Doubling up. The imminent roll-out of 5G ultrahigh-speed wireless networks will further spur the growth of smart cities. According to global market research firm International Data Corporation (IDC), spending on smart cities initiatives will total $95.8 billion in 2019, up more than 17% from 2018, with spending in Singapore, New York City, Tokyo, and London expected to surpass $1 billion. IDC also forecasts that smart cities expenditures will nearly double to $189.5 billion in 2023 with resilient energy and infrastructure, data-driven public safety, and intelligent transportation projects accounting for more than half of the spending.

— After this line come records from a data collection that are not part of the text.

AGORA2 Helicobacter pylori Hp P 23: Glutamate metabolism
Organism: Helicobacter pylori Hp P 23
7 reactions and 11 genes.
Reactions are grouped by the subsystem they have in other AGORA2 strains.

- D-Glutamate <=> L-glutamate in the cytoplasm. glutamate racemase (EC 5.1.1.3), encoded by AYS43_RS04315 or WP_000690341.1 or WP_000232403.1 or AYS43_RS04395. MetaNetX MNXR31606.
- ATP + L-glutamate + H+ <=> ADP + L-Glutamyl 1-phosphate in the cytoplasm. ATP:L-glutamate 1-phosphotransferase, encoded by AYS43_RS07495 or WP_000880053.1.
- ATP + L-glutamate + Ammonium => ADP + L-glutamine + H+ + phosphate in the cytoplasm. Glutamine Synthetase (EC 6.3.1.2), encoded by AYS43_RS04275. Rhea 16172; KEGG R00253; MetaNetX MNXR100024.
- L-glutamate + H+ => 4-Aminobutanoate + CO2 in the cytoplasm. Glutamate Decarboxylase (EC 4.1.1.15), encoded by WP_001158613.1 or AYS43_RS02145. Rhea 17788; KEGG R00261; MetaNetX MNXR95942.
- L-glutamate + H2O + NADP+ <=> 2-Oxoglutarate + H+ + NADPH + Ammonium in the cytoplasm. glutamate dehydrogenase (NADP) (EC 1.4.1.4), encoded by AYS43_RS01925. MetaNetX MNXR82980.
- 1-Pyrroline-5-carboxylate + 2 H2O + NAD+ => L-glutamate + H+ + NADH in the cytoplasm. 1-pyrroline-5-carboxylate dehydrogenase (EC 1.5.1.12), encoded by AYS43_RS00905. MetaNetX MNXR69619.
- L-Glutamate 5-semialdehyde + H2O + NAD+ => L-glutamate + 2 H+ + NADH in the cytoplasm. 1-pyrroline-5-carboxylate dehydrogenase (EC 1.5.1.12), encoded by AYS43_RS00905. MetaNetX MNXR32297.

Engineering demand. Technology firms aren’t the only companies profiting from the growth of smart cities. “Much of the funds for smart cities are mostly going to engineering professionals and consultants for research,” reports American City & County. In particular, smart cities initiatives have increased demand for urban planning, asset management, energy efficiency, and geospatial services. Engineering News-Record reports, however, that design firms are encountering competition from advisory and management consulting firms.

The great beyond. Consulting engineering firm Pennoni has pursued smart cities projects by forming relationships beyond the AEC industry. In addition to enrolling as an associate partner with the Smart Cities Council, the firm has partnered with companies such as Momentum Dynamics, which develops charging technologies for the automotive and transportation industries, and Roadbotics, which captures data on road conditions, as well as economic consulting firm Econsult Solutions to produce research studies on smart cities.

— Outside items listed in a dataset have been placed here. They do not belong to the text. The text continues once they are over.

Biosynthesis of ansamycins in Chlamydia trachomatis L2b/LST
Subsystem of Path2Models BMID000000142088, a genome-scale metabolic model of Chlamydia trachomatis L2b/LST. It holds 1 reaction and 1 gene.
The model assigns no subsystems; reactions are grouped by the KEGG pathway of their KEGG reaction. Arrows are two-way because the pipeline did not curate directions.

1. sedoheptulose-7-phosphate:D-glyceraldehyde-3-phosphate glycolaldehydetransferase (MNXR60191_i), EC 2.2.1.-, 2.2.1.1
   sedoheptulose 7-phosphate(2-) + 1-deoxy-1-imino-D-erythrose 4-phosphate <=> 3-amino-3-deoxy-D-fructose 6-phosphate + D-ribose 5-phosphate  (intracellular)
   Genes: L2BLST_00797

The 5G Revolution Is Nearly Here

The waiting game. The long wait for the deployment of the fifth generation of mobile networks—known as 5G—is nearly over. Telecommunications providers have started to roll out 5G service, which is expected to be up to 100 times faster than 4G technology, in select cities, and widespread implementation is anticipated to occur in 2020. A 2018 report from international telecommunications giant Ericsson forecasts that 5G networks will cover 40% of the world and handle a quarter of all mobile data traffic by 2024.

Change up. The next generation of cellular technology will change the speed of doing business. With real-time data speeds approaching 10 gigabytes per second, 5G networks will be fast enough to download a high-definition movie to a smartphone in only two seconds. For AEC firms, the faster speed, greater bandwidth, and more reliable connection will make it easier to share large files in the cloud, even on mobile devices, and improve the seamlessness of working remotely.

Market driver. The rise of 5G will further spur the growth of smart cities by permitting the connection of several million Internet of Things devices per square mile as opposed to several thousand under 4G technology. This will drive the proliferation of drones, autonomous vehicles, and artificial intelligence, and it will require designers to incorporate greater automation into buildings and transportation systems. Near-zero latency on 5G networks and the ability to pinpoint the geolocation of devices to a matter of inches could also transform construction jobsites by allowing cranes and other equipment to be operated remotely from hundreds of miles away.

Price to be paid. Faster speeds will come at a price, however. Customers will not only pay more for 5G services but will need to purchase new smartphones with new antennas in order to access 5G networks.

How to Hire for Soft Skills

The softer side. As the business world becomes increasingly automated, it’s ironic that demand is growing for employees who possess the human touch. According to LinkedIn’s 2018 U.S. Emerging Jobs Report, 4 of the top 10 sought-after skills among employers are so-called “soft skills”—oral communication, people management, time management, and leadership. According to the study, 92% of executives report soft skills are equally or more important than technical skills, and 89% say it’s difficult to find people with soft skills. “The biggest skills gap the United States is soft skills,” says LinkedIn CEO Jeff Weiner.

Beyond words. Soft skills are particularly critical in a client-interfacing sector such as the AEC industry. While experience and technical skills can be as black-and-white as words on a resume, how do you identify more amorphous soft skills in job candidates? In addition to assessing oral communication skills in interviews, give candidates writing tests. Some firms also require job candidates to complete personality and behavioral assessments.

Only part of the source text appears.